Our relationships with one another in the body are of paramount importance as we seek to reveal Christ to the world. In the common stuff of daily life we are to embody Christ to one another: thinking, willing, acting and loving according to the Christ-life within us. That is what is meant by “walking in the light.” We are to define ourselves and others as Christ does, seeing each other first and foremost as brothers and sisters in Christ. Even in our marriages we are to relate first as siblings in Christ and second as husbands and wives. Roles, gender, culture, and ecclesiastic structures all take a back seat to our mutuality in the body.

Transcendent love is a tall order, indeed/ for ex-worldlings such as ourselves. It is painfully humbling to give up our deluxe wheeled cabinets. How often we fall short! John assures us, though, that when we fail along the way, the moment we realize our sin and confess it, we are forgiven and restored. This commitment to see one another with Christ’s eyes, confessing when we fail, beginning again when we stumble, is the second step into the drama of transcendent love.

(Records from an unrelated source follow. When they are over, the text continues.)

Cysteine and methionine metabolism - Helicobacter felis
KEGG pathway hfe00270
Organism: Helicobacter felis (Prokaryotes > Bacteria > Campylobacterota > Helicobacter)
Class: Metabolism > Amino acid metabolism

Cysteine and methionine are sulfur-containing amino acids. Cysteine is synthesized from serine through different pathways in different organism groups. In bacteria and plants, cysteine is converted from serine (via acetylserine) by transfer of hydrogen sulfide. In animals, methionine-derived homocysteine is used as sulfur source and its condensation product with serine (cystathionine) is converted to cysteine. Cysteine is metabolized to pyruvate in multiple routes. Methionine is an essential amino acid, which animals cannot synthesize. In bacteria and plants, methionine is synthesized from aspartate. S-Adenosylmethionine (SAM), synthesized from methionine and ATP, is a methyl group donor in many important transfer reactions including DNA methylation for regulation of gene expression. SAM may also be used to regenerate methionine in the methionine salvage pathway.

Cysteine biosynthesis, serine => cysteine (module M00021, complete in this genome)
(1) L-Serine <=> O-Acetyl-L-serine. L-Serine + Acetyl-CoA <=> O-Acetyl-L-serine + CoA (R00586, EC 2.3.1.30). Catalysed by serine O-acetyltransferase: HFELIS_01420.
(2) O-Acetyl-L-serine + Hydrogen sulfide => L-Cysteine. O-Acetyl-L-serine + Hydrogen sulfide <=> L-Cysteine + Acetate (R00897, EC 2.5.1.47). Catalysed by cysteine synthase: HFELIS_01410, HFELIS_07110.

Methionine biosynthesis, aspartate => homoserine => methionine (module M00017, partly present)
(1) L-Aspartate => 4-Phospho-L-aspartate. ATP + L-Aspartate <=> ADP + 4-Phospho-L-aspartate (R00480, EC 2.7.2.4). Catalysed by aspartate kinase: lysC (HFELIS_04100).
(2) 4-Phospho-L-aspartate => L-Aspartate 4-semialdehyde. L-Aspartate 4-semialdehyde + Orthophosphate + NADP+ <=> 4-Phospho-L-aspartate + NADPH + H+ (R02291, EC 1.2.1.11). Catalysed by aspartate-semialdehyde dehydrogenase: asd (HFELIS_05690).
(3) L-Aspartate 4-semialdehyde <=> L-Homoserine. L-Homoserine + NAD+ <=> L-Aspartate 4-semialdehyde + NADH + H+ (R01773, EC 1.1.1.3). Catalysed by homoserine dehydrogenase: HFELIS_14750. Alternatively: L-Homoserine + NADP+ <=> L-Aspartate 4-semialdehyde + NADPH + H+ (R01775, EC 1.1.1.3). Catalysed by homoserine dehydrogenase: HFELIS_14750.
(4) L-Homoserine <=> O-Succinyl-L-homoserine. Reaction R01777. No gene of this genome is placed on this step.
(5) O-Succinyl-L-homoserine => L-Cystathionine. Reaction R03260. No gene of this genome is placed on this step.
(6) From the product of step 3: L-Homoserine => O-Phospho-L-homoserine. ATP + L-Homoserine <=> ADP + O-Phospho-L-homoserine (R01771, EC 2.7.1.39). Catalysed by homoserine kinase: thrB (HFELIS_04320).
(7) O-Phospho-L-homoserine => L-Cystathionine. Reaction R13363. No gene of this genome is placed on this step.
(8) L-Cystathionine => L-Homocysteine. L-Cystathionine + H2O <=> L-Homocysteine + Ammonia + Pyruvate (R01286, EC 4.4.1.13). Catalysed by cysteine-S-conjugate beta-lyase: HFELIS_07120.
(9) L-Homocysteine => L-Methionine. Reaction R00946 or R04405. No gene of this genome is placed on this step.

Further reactions
  L-Methionine => S-Adenosyl-L-methionine. Orthophosphate + Diphosphate + S-Adenosyl-L-methionine <=> ATP + L-Methionine + H2O (R00177, EC 2.5.1.6). Catalysed by S-adenosylmethionine synthetase: metK (HFELIS_12340).
  S-Adenosylmethioninamine => 5'-Methylthioadenosine. S-Adenosylmethioninamine + Putrescine <=> 5'-Methylthioadenosine + Spermidine (R01920, EC 2.5.1.16). Catalysed by spermidine synthase: HFELIS_06870.
  5'-Methylthioadenosine => 5-Methylthio-D-ribose. 5'-Methylthioadenosine + H2O <=> Adenine + 5-Methylthio-D-ribose (R01401, EC 3.2.2.9). Catalysed by adenosylhomocysteine/aminodeoxyfutalosine nucleosidase: pfs (HFELIS_05270).
  S-Adenosyl-L-homocysteine => S-Ribosyl-L-homocysteine. S-Adenosyl-L-homocysteine + H2O <=> S-Ribosyl-L-homocysteine + Adenine (R00194, EC 3.2.2.9). Catalysed by adenosylhomocysteine/aminodeoxyfutalosine nucleosidase: pfs.
  S-Ribosyl-L-homocysteine => L-Homocysteine. S-Ribosyl-L-homocysteine <=> (S)-4,5-Dihydroxypentane-2,3-dione + L-Homocysteine (R01291, EC 4.4.1.21). Catalysed by S-ribosylhomocysteine lyase: HFELIS_07130.
  2-Oxobutanoate <=> (S)-2-Aminobutanoate. (S)-2-Aminobutanoate + 2-Oxoglutarate <=> 2-Oxobutanoate + L-Glutamate (R10991, EC 2.6.1.42). Catalysed by branched-chain amino acid aminotransferase: ilvE (HFELIS_13670).
  L-Cysteine <=> Pyruvate. L-Cysteine + H2O <=> Hydrogen sulfide + Pyruvate + Ammonia (R00782, EC 4.4.1.13). Catalysed by cysteine-S-conjugate beta-lyase: HFELIS_07120.
  3-Sulfino-L-alanine => 3-Sulfinylpyruvate. 3-Sulfino-L-alanine + 2-Oxoglutarate <=> 3-Sulfinylpyruvate + L-Glutamate (R02619, EC 2.6.1.1). Catalysed by aspartate aminotransferase: aspB (HFELIS_01330).
  L-Cysteine <=> Mercaptopyruvate. L-Cysteine + 2-Oxoglutarate <=> Mercaptopyruvate + Glutamate (R00896, EC 2.6.1.1). Catalysed by aspartate aminotransferase: aspB.
  L-Cysteate <=> 3-Sulfopyruvate. L-Cysteate + 2-Oxoglutarate <=> 3-Sulfopyruvate + L-Glutamate (R02433, EC 2.6.1.1). Catalysed by aspartate aminotransferase: aspB.
  L-Cystine => Thiocysteine. L-Cystine + H2O <=> Pyruvate + Ammonia + Thiocysteine (R02408, EC 4.4.1.13). Catalysed by cysteine-S-conjugate beta-lyase: HFELIS_07120.
  L-Serine => Dehydroalanine. L-Serine <=> Dehydroalanine + H2O (R00590, EC 4.3.1.17). Catalysed by L-serine dehydratase: sdaA (HFELIS_04150).
  3-Phosphonooxypyruvate <=> 3-Phospho-D-glycerate. 3-Phospho-D-glycerate + NAD+ <=> 3-Phosphonooxypyruvate + NADH + H+ (R01513, EC 1.1.1.95). Catalysed by D-3-phosphoglycerate dehydrogenase / 2-oxoglutarate reductase: HFELIS_14530.
  O-Phospho-L-serine => L-Cysteine. O-Phospho-L-serine + Hydrogen sulfide <=> L-Cysteine + Orthophosphate (R07274, EC 2.5.1.47). Catalysed by cysteine synthase: HFELIS_01410, HFELIS_07110.

Modules complete in this genome
  Cysteine biosynthesis, serine => cysteine (M00021)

In light of these two steps, then, let us enter the biblical drama for awhile, walking with Jesus on a hot and dusty day (John 4:1-42). Much to our chagrin he takes the direct route. We are not sure about going through Samaria. In fact, we are afraid, but he beckons us on. We feel uneasy at the possibility of meeting halfbreed heretics. There could be trouble. What would people think? Weary from the day’s journey, we sit down to rest awhile. A woman approaches. She is from the seedy part of town, perhaps, and comes to the well when the respectable women are safely at home. We gather our robes a little tighter, noting her careless glance and heavy perfume. To our astonishment, Jesus tells her, tells her to give him a drink. “Jesus, don’t you know what she is? A shared drink is intimate.”

She is startled, but only for a moment. The wanton is answering back. What in the world could Jesus be talking to her about? They have absolutely nothing in common. But just look at him. It almost seems he has gotten his second wind. One would think he had, well, eaten lunch and had a good nap.

Now they are discussing theology, of all things! How can Jesus talk about theology with a halfbreed female religious renegade who comes to the well at noon? This is preposterous. He is talking to her the way he talks to us, his friends. Only we never heard him say things quite like he is saving to her. He is saying true worship has nothing to do with a temple or a nation. No temple? No flags or fight songs? The Sadducees had better not get wind of this. Now he is saying the Father is seeking worshippers like her: People who will love God in spirit and in truth. He just told her he is the Messiah, the one she has been waiting for. She has been waiting for the Messiah? Now she is weeping—weeping and laughing, all at the same time. They both are.

“The light shines in the darkness, and the darkness did not overcome it” (John 1:5). Transcendent love, “in but not of” love, Christ-love shines in the darkness of Babel. Christ’s love destroys every barrier that sin built. As recorded in John 4, in one brief hour Jesus bridged the gender barrier, the culture gap, religious walls, racial hatred, and nationalism. Walking in the light that came from the Father, full of grace and truth, Jesus showed us what it means to love the world transcendently. Now he invites us to go and do likewise.

The world looks to economic systems, political systems, and civil rights for a transcendence that can only come through Christ. Our challenge, as we face the coming century, is to be “in but not of.” Are we ready?

Notes

  1. Chambers, Oswald. Oswald Chambers, The Best From All His Books. Edited by Hairy Verploegh. Nashville: Thomas Nelson Publishers, 1987.
  2. Julian of Norwich. Showings. Translated by Edmund Colledge, O.S.A. and James Walsh, S.J. New York: Paulist, 1978.